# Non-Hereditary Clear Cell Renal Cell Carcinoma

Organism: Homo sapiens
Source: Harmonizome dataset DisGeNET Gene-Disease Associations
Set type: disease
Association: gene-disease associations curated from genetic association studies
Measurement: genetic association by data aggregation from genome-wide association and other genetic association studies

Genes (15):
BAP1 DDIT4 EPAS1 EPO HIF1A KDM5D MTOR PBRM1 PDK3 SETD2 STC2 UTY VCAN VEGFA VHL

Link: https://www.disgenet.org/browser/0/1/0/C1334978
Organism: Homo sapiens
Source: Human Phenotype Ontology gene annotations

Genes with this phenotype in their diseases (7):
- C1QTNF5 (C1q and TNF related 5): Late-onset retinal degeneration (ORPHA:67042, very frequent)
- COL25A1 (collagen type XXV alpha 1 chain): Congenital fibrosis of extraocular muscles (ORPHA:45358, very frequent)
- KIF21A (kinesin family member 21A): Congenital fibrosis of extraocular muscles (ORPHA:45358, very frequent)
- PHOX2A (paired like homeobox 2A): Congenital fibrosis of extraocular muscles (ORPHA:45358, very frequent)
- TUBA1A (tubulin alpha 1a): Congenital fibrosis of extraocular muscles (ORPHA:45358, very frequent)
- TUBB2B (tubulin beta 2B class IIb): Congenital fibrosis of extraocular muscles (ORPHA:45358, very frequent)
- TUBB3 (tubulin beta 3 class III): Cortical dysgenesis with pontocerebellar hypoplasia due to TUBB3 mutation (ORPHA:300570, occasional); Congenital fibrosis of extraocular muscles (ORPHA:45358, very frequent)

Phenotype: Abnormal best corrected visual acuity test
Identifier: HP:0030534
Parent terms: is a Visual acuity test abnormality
...
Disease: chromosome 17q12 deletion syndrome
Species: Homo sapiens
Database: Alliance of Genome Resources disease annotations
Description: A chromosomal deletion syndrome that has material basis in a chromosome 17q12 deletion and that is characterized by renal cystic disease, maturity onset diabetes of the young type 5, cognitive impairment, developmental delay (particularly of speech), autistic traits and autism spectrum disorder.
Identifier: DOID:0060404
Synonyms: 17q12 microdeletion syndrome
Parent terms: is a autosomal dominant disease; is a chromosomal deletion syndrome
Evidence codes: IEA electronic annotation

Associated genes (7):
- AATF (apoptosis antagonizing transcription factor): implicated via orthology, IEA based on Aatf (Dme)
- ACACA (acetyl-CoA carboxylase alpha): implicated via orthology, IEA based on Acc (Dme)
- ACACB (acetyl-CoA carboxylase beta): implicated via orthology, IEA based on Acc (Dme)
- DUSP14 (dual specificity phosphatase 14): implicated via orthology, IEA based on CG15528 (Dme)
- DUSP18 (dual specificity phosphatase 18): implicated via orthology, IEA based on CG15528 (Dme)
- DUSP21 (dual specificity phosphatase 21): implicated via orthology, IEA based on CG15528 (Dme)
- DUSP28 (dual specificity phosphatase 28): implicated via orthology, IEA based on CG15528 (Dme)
==
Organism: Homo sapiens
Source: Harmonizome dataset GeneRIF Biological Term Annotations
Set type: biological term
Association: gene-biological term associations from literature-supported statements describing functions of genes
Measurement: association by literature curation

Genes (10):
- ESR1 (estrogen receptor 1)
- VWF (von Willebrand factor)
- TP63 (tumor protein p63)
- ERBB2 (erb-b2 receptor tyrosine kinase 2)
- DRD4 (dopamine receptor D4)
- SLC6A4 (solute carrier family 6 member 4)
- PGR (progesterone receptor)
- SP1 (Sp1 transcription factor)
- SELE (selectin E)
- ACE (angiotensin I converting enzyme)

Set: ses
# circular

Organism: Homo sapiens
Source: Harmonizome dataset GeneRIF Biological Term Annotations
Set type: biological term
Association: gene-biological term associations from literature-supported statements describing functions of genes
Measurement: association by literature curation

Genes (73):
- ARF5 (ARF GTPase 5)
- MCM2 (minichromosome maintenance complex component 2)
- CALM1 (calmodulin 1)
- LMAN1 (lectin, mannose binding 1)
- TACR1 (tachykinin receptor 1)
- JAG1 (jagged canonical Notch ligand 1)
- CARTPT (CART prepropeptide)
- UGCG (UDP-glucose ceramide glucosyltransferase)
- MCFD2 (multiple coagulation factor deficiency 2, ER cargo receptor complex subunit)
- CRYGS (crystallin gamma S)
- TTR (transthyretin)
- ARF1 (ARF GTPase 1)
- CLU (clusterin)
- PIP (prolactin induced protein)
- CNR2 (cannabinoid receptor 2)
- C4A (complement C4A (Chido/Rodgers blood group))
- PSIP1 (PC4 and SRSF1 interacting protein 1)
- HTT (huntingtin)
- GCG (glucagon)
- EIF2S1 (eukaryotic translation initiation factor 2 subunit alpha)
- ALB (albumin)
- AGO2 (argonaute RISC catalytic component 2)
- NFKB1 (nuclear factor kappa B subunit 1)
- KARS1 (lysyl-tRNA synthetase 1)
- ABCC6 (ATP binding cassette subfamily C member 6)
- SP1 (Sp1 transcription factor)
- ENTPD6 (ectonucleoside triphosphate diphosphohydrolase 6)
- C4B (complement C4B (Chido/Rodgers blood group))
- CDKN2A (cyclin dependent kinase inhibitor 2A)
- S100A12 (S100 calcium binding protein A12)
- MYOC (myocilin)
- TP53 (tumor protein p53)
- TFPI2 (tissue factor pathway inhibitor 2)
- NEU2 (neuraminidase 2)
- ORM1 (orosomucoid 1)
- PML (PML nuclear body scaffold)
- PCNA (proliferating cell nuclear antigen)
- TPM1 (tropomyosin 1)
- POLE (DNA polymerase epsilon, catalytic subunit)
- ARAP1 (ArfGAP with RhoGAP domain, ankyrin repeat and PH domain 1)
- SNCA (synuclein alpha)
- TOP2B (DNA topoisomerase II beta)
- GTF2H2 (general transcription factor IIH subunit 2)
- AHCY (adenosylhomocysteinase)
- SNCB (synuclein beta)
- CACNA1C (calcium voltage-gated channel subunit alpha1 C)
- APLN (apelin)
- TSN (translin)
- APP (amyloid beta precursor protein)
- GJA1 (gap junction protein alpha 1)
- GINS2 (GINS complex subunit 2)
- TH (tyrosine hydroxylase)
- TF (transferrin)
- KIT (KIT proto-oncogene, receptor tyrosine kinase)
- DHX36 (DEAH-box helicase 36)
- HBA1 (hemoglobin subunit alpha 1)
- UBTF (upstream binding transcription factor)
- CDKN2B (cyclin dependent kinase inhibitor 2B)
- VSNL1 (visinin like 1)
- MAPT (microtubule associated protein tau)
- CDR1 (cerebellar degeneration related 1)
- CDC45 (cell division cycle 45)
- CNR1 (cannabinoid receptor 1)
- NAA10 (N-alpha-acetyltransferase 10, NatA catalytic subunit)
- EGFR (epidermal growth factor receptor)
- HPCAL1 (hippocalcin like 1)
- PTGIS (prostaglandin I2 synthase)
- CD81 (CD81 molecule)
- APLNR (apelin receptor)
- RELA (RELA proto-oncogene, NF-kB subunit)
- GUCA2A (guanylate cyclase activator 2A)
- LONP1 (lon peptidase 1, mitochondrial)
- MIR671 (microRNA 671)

● The problem:
Make a copy of each line in the records above that has the word "component".

● Final answer:
- MCM2 (minichromosome maintenance complex component 2)
- AGO2 (argonaute RISC catalytic component 2)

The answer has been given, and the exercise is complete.